### ASSIGNMENT
Within the records below is a range that opens at the line with "ATP:pantetheine-4'-phosphate adenylyltransferase |" and closes at the line with "hydroxymethyltransferase | H2O". Return that range word for word, both ends included, and only that range.

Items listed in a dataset
One subsystem of KBase model GCF_001025155.1, a genome-scale metabolic model of Bifidobacterium angulatum DSM 20098 = JCM 7096: 11 reactions and 8 genes.
The model file names no subsystems; reactions are grouped by the subsystem or pathway that their identifiers have in BiGG, VMH, KEGG or MetaCyc.

reaction | equation | compartment | EC | gene rule | PMID
CoA:apo-[acyl-carrier-protein] pantetheinephosphotransferase | CoA + apo-ACP <-> Adenosine 3-5-bisphosphate + ACP | cytosol | 2.7.8.-, 2.7.8.7 | BBAG_RS00840 | -
ATP:pantothenate 4'-phosphotransferase | ATP + PAN <-> ADP + H+ + 4-phosphopantothenate | cytosol | 2.7.1.33 | BBAG_RS07440 | -
(R)-4'-Phosphopantothenate:L-cysteine ligase | CTP + L-Cysteine + 4-phosphopantothenate -> PPi + CMP + 2 H+ + (R)-4'-Phosphopantothenoyl-L-cysteine | cytosol | 6.3.2.5 | BBAG_RS07435 | -
N-[(R)-4'-Phosphopantothenoyl]-L-cysteine carboxy-lyase | H+ + (R)-4'-Phosphopantothenoyl-L-cysteine -> CO2 + Phosphopantetheine | cytosol | 4.1.1.36 | BBAG_RS07435 | -
ATP:pantetheine-4'-phosphate adenylyltransferase | ATP + Phosphopantetheine <-> PPi + Dephospho-CoA | cytosol | 2.7.7.3 | coaD [BBAG_RS01010] | -
ATP:dephospho-CoA 3'-phosphotransferase | ATP + Dephospho-CoA -> ADP + CoA + H+ | cytosol | 2.7.1.24 | coaE [BBAG_RS05160] | -
(R)-4'-Phosphopantothenate:L-cysteine ligase | ATP + L-Cysteine + 4-phosphopantothenate -> PPi + AMP + 2 H+ + (R)-4'-Phosphopantothenoyl-L-cysteine | cytosol | 6.3.2.5, 6.3.2.51 | BBAG_RS07435 | -
(R)-Pantoate:NADP+ 2-oxidoreductase | NADP + Pantoate <-> NADPH + H+ + 2-Dehydropantoate | cytosol | 1.1.1.169 | (ilvC [BBAG_RS00375] and ilvC [BBAG_RS00370]) or BBAG_RS01980 | -
2,3-Dihydroxy-3-methylbutanoate:NADP+ oxidoreductase (isomerizing) | NADPH + H+ + ALCTT <-> NADP + 2,3-Dihydroxy-isovalerate | cytosol | 1.1.1.86 | ilvC [BBAG_RS00375] and ilvC [BBAG_RS00370] | -
2,3-Dihydroxy-3-methylbutanoate hydro-lyase | 2,3-Dihydroxy-isovalerate -> H2O + 3-Methyl-2-oxobutanoate | cytosol | 4.2.1.9 | ilvD [BBAG_RS02155] | -
5,10-Methylenetetrahydrofolate:3-methyl-2-oxobutanoate hydroxymethyltransferase | H2O + 3-Methyl-2-oxobutanoate + 5-10-Methylenetetrahydrofolate -> Tetrahydrofolate + 2-Dehydropantoate | cytosol | 2.1.2.11 | - | -

Subsystem: Pantothenate and CoA biosynthesis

### RESPONSE TO THE EXERCISE
ATP:pantetheine-4'-phosphate adenylyltransferase | ATP + Phosphopantetheine <-> PPi + Dephospho-CoA | cytosol | 2.7.7.3 | coaD [BBAG_RS01010] | -
ATP:dephospho-CoA 3'-phosphotransferase | ATP + Dephospho-CoA -> ADP + CoA + H+ | cytosol | 2.7.1.24 | coaE [BBAG_RS05160] | -
(R)-4'-Phosphopantothenate:L-cysteine ligase | ATP + L-Cysteine + 4-phosphopantothenate -> PPi + AMP + 2 H+ + (R)-4'-Phosphopantothenoyl-L-cysteine | cytosol | 6.3.2.5, 6.3.2.51 | BBAG_RS07435 | -
(R)-Pantoate:NADP+ 2-oxidoreductase | NADP + Pantoate <-> NADPH + H+ + 2-Dehydropantoate | cytosol | 1.1.1.169 | (ilvC [BBAG_RS00375] and ilvC [BBAG_RS00370]) or BBAG_RS01980 | -
2,3-Dihydroxy-3-methylbutanoate:NADP+ oxidoreductase (isomerizing) | NADPH + H+ + ALCTT <-> NADP + 2,3-Dihydroxy-isovalerate | cytosol | 1.1.1.86 | ilvC [BBAG_RS00375] and ilvC [BBAG_RS00370] | -
2,3-Dihydroxy-3-methylbutanoate hydro-lyase | 2,3-Dihydroxy-isovalerate -> H2O + 3-Methyl-2-oxobutanoate | cytosol | 4.2.1.9 | ilvD [BBAG_RS02155] | -
5,10-Methylenetetrahydrofolate:3-methyl-2-oxobutanoate hydroxymethyltransferase | H2O + 3-Methyl-2-oxobutanoate + 5-10-Methylenetetrahydrofolate -> Tetrahydrofolate + 2-Dehydropantoate | cytosol | 2.1.2.11 | - | -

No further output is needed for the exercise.